Top of Provided entries

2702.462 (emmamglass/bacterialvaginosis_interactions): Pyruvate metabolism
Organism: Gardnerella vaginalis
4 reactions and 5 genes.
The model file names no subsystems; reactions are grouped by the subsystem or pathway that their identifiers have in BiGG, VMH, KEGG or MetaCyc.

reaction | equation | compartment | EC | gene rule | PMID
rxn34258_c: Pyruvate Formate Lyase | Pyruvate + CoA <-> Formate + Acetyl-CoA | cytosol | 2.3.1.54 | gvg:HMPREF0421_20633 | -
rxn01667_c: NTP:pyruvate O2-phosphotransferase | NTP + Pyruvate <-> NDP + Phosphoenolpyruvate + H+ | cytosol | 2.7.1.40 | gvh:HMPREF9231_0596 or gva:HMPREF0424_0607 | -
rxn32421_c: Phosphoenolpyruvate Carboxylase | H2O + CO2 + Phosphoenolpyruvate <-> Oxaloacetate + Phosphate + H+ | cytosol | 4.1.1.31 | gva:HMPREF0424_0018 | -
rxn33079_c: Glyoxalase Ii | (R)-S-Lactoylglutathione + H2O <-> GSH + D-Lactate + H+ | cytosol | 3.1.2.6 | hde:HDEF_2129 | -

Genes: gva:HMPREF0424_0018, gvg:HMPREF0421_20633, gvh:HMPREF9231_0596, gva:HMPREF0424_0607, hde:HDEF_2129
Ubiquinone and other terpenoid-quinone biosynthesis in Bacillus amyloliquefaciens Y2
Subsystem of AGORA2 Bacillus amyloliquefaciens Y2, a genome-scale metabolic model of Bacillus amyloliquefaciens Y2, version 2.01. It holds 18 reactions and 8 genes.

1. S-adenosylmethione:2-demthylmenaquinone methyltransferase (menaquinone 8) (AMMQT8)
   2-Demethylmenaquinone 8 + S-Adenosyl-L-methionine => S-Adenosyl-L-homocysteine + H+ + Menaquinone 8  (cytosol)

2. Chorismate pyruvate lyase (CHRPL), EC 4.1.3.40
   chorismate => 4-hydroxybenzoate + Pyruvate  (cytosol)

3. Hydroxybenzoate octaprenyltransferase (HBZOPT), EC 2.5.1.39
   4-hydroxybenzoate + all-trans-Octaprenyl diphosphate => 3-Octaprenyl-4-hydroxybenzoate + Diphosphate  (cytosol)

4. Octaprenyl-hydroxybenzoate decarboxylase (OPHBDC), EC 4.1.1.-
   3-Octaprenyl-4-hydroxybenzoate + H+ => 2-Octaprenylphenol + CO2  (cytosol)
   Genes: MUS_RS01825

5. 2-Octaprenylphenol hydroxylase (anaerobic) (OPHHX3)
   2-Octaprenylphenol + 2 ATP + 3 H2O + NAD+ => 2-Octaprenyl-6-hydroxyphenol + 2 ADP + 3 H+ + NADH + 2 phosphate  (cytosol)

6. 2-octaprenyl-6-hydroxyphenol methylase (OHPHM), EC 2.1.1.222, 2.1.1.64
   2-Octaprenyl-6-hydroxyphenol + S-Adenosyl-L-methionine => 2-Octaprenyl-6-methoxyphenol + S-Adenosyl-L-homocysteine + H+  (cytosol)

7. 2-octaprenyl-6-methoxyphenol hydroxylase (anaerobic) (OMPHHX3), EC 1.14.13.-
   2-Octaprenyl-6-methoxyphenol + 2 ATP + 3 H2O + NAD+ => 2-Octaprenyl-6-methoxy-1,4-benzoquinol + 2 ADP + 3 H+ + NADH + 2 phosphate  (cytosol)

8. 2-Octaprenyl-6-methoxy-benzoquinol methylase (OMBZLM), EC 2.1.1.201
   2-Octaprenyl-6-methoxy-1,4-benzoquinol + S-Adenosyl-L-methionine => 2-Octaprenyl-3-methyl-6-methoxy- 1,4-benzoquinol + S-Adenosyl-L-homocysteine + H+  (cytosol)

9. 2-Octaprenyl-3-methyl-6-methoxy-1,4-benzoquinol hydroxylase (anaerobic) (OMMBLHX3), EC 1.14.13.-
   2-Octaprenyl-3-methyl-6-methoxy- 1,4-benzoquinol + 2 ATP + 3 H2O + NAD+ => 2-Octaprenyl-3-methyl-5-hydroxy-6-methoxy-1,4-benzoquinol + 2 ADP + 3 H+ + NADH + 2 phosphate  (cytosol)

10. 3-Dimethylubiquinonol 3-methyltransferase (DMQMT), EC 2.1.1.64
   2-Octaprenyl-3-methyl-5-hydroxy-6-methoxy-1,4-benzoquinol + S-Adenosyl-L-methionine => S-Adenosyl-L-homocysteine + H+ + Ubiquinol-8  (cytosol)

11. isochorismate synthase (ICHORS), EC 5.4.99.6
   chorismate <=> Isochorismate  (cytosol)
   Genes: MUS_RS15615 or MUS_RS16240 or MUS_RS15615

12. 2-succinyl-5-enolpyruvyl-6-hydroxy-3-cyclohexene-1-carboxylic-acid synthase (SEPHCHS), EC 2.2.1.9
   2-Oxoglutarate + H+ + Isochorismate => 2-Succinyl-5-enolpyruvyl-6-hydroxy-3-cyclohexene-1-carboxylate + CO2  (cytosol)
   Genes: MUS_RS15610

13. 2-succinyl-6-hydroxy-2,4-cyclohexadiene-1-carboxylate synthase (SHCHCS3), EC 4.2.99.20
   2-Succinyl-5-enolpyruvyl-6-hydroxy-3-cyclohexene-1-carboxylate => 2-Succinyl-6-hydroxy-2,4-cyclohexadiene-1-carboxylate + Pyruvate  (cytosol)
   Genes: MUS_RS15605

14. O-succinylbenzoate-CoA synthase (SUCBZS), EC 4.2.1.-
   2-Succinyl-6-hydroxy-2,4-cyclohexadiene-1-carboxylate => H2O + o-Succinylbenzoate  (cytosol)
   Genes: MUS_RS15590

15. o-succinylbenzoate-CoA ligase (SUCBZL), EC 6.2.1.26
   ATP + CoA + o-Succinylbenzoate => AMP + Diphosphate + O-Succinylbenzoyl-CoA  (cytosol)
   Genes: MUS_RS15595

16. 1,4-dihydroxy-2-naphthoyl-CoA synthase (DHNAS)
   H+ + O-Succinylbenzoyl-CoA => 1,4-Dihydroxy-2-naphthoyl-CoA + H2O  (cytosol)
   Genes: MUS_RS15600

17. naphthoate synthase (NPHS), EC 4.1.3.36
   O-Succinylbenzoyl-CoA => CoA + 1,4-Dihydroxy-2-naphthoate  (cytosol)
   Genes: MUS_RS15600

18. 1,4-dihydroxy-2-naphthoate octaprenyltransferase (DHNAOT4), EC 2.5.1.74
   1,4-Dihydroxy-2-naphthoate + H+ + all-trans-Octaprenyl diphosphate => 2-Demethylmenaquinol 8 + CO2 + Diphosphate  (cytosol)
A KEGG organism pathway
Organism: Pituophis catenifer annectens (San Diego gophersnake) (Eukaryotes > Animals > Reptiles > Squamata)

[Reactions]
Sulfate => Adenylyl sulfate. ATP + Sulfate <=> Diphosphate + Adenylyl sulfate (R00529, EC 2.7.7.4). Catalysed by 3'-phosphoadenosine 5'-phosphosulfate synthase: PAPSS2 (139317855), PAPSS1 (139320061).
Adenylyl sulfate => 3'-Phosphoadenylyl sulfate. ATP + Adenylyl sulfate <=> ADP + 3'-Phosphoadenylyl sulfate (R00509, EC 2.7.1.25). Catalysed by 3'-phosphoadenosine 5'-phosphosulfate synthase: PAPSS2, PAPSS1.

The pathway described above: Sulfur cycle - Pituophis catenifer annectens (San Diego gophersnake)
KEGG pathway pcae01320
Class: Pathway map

Bottom of Provided entries
Top of Provided entries

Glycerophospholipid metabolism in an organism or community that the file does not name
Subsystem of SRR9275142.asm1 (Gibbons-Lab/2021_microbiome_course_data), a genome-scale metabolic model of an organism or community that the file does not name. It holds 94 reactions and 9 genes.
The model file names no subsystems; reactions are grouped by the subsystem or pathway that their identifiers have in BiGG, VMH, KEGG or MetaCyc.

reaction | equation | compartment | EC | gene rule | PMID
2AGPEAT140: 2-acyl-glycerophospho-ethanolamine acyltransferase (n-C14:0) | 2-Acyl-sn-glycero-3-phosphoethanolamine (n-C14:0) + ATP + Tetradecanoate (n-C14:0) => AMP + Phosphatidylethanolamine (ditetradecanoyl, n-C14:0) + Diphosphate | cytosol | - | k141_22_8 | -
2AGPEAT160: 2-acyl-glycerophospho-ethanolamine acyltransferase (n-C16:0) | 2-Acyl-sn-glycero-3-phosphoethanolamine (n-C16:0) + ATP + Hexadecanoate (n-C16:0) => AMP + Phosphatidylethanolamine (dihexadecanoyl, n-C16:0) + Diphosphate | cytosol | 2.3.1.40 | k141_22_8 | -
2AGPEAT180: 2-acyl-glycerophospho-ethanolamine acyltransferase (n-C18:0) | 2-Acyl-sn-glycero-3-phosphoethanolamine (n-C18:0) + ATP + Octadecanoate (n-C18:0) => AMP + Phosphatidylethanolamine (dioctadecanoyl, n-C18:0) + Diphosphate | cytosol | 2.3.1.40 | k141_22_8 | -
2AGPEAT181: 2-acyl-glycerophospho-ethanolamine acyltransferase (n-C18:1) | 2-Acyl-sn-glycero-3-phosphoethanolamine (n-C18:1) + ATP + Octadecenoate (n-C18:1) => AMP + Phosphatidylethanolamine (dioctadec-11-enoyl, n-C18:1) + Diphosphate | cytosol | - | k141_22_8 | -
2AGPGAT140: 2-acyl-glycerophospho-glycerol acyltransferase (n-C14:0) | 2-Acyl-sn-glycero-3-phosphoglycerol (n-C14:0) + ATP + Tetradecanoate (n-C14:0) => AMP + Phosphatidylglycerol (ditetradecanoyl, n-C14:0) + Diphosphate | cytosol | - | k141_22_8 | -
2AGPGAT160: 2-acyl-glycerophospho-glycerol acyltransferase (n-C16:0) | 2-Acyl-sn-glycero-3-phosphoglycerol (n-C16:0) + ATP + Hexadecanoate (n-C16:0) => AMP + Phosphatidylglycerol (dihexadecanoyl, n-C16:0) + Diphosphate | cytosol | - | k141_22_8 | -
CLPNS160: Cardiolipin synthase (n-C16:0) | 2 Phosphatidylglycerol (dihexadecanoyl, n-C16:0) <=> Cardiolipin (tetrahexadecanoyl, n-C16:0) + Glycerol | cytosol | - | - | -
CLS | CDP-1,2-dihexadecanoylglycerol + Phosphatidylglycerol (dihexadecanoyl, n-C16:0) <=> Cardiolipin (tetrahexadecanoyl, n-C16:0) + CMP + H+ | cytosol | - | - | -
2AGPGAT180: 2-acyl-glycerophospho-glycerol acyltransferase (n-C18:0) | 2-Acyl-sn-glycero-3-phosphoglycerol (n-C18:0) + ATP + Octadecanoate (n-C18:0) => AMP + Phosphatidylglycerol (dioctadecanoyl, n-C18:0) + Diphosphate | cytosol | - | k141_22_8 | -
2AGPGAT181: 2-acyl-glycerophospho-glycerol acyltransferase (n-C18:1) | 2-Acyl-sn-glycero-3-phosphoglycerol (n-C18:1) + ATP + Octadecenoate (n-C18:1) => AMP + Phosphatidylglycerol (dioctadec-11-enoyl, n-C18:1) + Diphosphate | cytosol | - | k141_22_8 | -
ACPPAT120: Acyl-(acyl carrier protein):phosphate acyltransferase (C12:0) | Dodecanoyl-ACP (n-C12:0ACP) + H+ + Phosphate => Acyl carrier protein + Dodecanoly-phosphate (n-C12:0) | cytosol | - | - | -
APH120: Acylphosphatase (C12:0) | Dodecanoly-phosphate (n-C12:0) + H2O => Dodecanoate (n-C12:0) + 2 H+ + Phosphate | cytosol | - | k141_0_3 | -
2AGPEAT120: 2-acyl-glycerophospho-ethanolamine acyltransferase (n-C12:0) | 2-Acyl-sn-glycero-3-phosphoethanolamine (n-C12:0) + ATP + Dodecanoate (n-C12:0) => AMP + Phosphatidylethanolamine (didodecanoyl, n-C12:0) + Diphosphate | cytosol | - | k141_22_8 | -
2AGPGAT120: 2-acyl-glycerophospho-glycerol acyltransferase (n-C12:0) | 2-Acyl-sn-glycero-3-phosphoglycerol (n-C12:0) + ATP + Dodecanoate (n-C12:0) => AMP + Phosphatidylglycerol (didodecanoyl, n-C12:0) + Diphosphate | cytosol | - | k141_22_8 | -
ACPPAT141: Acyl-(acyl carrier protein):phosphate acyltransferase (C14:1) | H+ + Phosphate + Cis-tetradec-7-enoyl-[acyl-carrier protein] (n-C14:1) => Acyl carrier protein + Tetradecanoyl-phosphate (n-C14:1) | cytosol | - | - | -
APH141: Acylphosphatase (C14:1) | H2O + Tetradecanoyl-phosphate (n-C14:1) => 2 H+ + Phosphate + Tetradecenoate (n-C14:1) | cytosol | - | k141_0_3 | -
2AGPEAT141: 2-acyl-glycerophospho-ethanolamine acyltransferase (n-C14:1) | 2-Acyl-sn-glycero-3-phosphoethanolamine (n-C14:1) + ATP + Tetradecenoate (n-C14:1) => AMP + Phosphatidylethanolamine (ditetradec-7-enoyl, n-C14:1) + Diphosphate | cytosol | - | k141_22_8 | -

Bottom of Provided entries
Top of Provided entries

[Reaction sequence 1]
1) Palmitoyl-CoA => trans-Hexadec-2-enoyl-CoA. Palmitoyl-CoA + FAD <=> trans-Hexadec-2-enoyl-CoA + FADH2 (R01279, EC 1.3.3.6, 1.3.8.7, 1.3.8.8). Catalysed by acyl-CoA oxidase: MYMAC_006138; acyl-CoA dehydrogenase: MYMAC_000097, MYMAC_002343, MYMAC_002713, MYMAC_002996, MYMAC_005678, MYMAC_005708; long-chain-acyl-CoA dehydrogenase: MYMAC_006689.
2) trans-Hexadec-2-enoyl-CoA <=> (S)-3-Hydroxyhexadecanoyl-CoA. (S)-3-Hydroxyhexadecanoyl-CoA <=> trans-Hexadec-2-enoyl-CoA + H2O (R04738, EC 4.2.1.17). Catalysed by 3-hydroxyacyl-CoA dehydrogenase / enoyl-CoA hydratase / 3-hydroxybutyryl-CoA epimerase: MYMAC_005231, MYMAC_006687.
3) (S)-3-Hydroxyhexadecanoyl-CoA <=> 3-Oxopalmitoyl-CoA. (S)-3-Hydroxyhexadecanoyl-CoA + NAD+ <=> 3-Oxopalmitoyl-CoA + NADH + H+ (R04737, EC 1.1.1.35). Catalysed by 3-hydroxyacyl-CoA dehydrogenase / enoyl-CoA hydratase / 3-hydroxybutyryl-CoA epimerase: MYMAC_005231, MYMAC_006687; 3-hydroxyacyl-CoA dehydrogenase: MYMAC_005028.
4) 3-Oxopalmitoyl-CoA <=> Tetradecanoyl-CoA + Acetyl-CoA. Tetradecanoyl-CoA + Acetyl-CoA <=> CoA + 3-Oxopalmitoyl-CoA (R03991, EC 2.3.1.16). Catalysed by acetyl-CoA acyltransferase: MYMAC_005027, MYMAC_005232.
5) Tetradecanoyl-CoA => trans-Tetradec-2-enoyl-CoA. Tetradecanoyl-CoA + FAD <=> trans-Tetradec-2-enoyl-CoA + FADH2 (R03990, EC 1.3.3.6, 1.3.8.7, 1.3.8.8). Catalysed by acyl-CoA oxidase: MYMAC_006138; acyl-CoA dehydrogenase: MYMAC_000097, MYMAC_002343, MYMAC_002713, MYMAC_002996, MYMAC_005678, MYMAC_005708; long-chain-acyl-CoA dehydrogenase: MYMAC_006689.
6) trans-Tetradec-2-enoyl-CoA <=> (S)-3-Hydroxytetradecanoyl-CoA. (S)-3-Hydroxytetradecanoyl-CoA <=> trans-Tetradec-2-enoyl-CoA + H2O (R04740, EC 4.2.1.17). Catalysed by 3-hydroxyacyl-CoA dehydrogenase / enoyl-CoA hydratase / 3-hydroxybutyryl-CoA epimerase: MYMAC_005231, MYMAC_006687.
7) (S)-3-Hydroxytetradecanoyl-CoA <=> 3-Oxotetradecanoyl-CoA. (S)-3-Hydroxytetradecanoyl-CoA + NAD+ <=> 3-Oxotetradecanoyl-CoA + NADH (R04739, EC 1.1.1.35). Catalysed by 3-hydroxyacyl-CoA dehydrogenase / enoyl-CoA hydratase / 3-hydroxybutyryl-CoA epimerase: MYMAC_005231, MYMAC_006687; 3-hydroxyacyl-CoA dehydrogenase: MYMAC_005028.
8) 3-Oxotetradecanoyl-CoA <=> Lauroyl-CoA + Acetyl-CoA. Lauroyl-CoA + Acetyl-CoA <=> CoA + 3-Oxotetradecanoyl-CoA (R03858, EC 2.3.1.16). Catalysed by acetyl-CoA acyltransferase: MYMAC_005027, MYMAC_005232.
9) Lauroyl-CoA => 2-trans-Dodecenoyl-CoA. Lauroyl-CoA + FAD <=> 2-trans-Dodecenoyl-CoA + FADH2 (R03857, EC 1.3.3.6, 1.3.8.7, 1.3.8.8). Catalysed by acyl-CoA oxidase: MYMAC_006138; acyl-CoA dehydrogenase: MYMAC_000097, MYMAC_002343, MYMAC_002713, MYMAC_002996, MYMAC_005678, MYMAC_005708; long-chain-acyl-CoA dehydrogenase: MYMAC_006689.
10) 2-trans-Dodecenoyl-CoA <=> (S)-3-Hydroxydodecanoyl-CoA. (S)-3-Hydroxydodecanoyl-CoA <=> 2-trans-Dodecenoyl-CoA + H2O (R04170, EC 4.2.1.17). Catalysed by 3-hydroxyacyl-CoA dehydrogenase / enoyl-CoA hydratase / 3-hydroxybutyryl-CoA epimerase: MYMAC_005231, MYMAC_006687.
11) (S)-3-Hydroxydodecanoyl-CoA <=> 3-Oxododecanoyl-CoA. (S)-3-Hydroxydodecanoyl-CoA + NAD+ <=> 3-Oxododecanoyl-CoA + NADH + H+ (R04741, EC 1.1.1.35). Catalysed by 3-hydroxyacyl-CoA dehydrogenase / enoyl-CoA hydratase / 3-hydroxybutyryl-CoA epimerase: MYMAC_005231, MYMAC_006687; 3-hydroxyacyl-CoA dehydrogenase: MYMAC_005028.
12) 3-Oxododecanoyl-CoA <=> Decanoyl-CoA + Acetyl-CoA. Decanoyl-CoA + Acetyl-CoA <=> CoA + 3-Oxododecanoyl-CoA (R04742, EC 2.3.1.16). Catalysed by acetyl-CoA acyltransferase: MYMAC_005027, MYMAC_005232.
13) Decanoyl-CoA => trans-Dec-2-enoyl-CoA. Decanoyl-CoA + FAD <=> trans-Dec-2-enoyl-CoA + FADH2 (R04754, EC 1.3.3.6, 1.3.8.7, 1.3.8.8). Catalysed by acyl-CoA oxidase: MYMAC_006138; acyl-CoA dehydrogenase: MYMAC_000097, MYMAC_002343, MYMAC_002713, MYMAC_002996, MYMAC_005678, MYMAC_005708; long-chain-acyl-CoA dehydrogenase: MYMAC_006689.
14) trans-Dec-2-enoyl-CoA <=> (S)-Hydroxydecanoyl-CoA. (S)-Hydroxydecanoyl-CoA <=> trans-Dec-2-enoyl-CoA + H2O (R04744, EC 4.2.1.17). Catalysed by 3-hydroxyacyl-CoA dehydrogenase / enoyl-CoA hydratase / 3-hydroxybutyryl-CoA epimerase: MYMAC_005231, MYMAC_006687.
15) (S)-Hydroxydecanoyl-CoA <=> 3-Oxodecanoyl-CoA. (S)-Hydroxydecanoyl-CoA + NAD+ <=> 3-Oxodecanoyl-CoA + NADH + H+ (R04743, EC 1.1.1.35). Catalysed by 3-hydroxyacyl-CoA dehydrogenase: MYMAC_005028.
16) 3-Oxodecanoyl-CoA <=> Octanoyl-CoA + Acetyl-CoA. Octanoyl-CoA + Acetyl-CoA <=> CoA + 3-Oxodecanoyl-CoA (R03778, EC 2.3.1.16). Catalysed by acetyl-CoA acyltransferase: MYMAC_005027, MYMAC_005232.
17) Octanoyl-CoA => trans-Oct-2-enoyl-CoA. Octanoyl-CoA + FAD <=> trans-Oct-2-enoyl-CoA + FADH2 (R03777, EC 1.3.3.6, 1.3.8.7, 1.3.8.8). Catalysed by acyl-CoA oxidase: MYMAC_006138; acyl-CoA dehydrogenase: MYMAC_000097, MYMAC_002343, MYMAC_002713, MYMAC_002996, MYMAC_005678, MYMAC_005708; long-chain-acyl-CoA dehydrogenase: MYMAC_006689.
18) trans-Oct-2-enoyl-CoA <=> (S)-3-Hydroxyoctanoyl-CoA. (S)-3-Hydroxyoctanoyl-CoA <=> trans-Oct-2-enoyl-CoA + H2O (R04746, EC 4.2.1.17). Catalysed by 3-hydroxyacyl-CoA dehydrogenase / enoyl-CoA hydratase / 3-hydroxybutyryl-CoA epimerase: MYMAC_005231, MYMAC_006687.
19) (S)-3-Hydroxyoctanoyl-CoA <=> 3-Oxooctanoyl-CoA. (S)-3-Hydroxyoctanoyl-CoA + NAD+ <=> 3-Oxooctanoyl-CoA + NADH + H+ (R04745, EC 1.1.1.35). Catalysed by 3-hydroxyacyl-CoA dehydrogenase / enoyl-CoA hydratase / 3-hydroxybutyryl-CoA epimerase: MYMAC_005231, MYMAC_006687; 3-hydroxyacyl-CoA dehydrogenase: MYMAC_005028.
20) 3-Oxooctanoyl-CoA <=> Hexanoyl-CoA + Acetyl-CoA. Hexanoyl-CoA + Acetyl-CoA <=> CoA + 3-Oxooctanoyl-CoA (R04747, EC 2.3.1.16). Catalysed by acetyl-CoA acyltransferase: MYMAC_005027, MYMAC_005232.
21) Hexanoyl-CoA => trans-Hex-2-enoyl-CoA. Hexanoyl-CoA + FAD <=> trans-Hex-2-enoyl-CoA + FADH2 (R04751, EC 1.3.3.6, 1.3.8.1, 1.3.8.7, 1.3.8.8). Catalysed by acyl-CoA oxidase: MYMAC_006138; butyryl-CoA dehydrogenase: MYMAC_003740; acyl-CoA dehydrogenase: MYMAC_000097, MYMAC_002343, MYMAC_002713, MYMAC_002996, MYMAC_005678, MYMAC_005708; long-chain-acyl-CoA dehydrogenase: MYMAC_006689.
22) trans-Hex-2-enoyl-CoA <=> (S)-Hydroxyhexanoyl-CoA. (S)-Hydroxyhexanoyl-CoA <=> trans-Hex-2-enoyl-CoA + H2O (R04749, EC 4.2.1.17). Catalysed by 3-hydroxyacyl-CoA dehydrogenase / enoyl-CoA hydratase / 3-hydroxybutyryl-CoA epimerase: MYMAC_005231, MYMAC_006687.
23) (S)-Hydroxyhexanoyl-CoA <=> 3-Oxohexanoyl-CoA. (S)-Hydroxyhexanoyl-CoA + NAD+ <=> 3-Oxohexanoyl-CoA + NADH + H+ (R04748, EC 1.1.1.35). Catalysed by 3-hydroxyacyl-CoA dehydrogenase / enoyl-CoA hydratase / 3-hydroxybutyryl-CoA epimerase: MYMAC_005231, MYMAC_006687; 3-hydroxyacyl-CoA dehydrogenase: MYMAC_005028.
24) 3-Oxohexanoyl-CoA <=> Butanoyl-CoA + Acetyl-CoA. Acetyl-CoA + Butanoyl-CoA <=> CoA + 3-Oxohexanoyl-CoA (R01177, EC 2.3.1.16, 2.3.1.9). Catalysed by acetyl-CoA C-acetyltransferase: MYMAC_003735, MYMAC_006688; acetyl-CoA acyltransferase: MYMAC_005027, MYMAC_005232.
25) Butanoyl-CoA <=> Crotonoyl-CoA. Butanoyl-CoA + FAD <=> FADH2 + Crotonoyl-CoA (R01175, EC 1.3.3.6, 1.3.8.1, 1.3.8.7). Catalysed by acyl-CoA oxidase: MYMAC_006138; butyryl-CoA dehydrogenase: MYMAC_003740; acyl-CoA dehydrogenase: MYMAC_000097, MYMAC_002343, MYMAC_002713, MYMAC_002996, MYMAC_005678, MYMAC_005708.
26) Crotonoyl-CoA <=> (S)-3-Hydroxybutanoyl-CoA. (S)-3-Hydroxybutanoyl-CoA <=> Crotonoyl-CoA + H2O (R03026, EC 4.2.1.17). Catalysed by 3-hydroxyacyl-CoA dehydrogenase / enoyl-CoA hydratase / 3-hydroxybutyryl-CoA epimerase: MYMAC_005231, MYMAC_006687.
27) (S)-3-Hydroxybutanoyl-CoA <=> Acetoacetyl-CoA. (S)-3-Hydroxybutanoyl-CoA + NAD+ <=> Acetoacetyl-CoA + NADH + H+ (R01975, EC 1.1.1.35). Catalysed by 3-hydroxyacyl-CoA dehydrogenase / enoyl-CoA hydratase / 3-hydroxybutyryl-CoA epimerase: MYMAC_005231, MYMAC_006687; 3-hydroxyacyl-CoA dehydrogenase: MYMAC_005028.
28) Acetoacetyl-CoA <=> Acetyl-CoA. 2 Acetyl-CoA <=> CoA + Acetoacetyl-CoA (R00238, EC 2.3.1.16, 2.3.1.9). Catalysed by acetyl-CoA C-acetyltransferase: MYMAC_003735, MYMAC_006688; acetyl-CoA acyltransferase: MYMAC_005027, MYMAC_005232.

Bottom of Provided entries

Task prompt
Where the listing above reaches the line that contains "25) Butanoyl-CoA <=>", start retyping, and finish with the line that contains "28) Acetoacetyl-CoA <=>"; reproduce those lines exactly and no others.

Solution
25) Butanoyl-CoA <=> Crotonoyl-CoA. Butanoyl-CoA + FAD <=> FADH2 + Crotonoyl-CoA (R01175, EC 1.3.3.6, 1.3.8.1, 1.3.8.7). Catalysed by acyl-CoA oxidase: MYMAC_006138; butyryl-CoA dehydrogenase: MYMAC_003740; acyl-CoA dehydrogenase: MYMAC_000097, MYMAC_002343, MYMAC_002713, MYMAC_002996, MYMAC_005678, MYMAC_005708.
26) Crotonoyl-CoA <=> (S)-3-Hydroxybutanoyl-CoA. (S)-3-Hydroxybutanoyl-CoA <=> Crotonoyl-CoA + H2O (R03026, EC 4.2.1.17). Catalysed by 3-hydroxyacyl-CoA dehydrogenase / enoyl-CoA hydratase / 3-hydroxybutyryl-CoA epimerase: MYMAC_005231, MYMAC_006687.
27) (S)-3-Hydroxybutanoyl-CoA <=> Acetoacetyl-CoA. (S)-3-Hydroxybutanoyl-CoA + NAD+ <=> Acetoacetyl-CoA + NADH + H+ (R01975, EC 1.1.1.35). Catalysed by 3-hydroxyacyl-CoA dehydrogenase / enoyl-CoA hydratase / 3-hydroxybutyryl-CoA epimerase: MYMAC_005231, MYMAC_006687; 3-hydroxyacyl-CoA dehydrogenase: MYMAC_005028.
28) Acetoacetyl-CoA <=> Acetyl-CoA. 2 Acetyl-CoA <=> CoA + Acetoacetyl-CoA (R00238, EC 2.3.1.16, 2.3.1.9). Catalysed by acetyl-CoA C-acetyltransferase: MYMAC_003735, MYMAC_006688; acetyl-CoA acyltransferase: MYMAC_005027, MYMAC_005232.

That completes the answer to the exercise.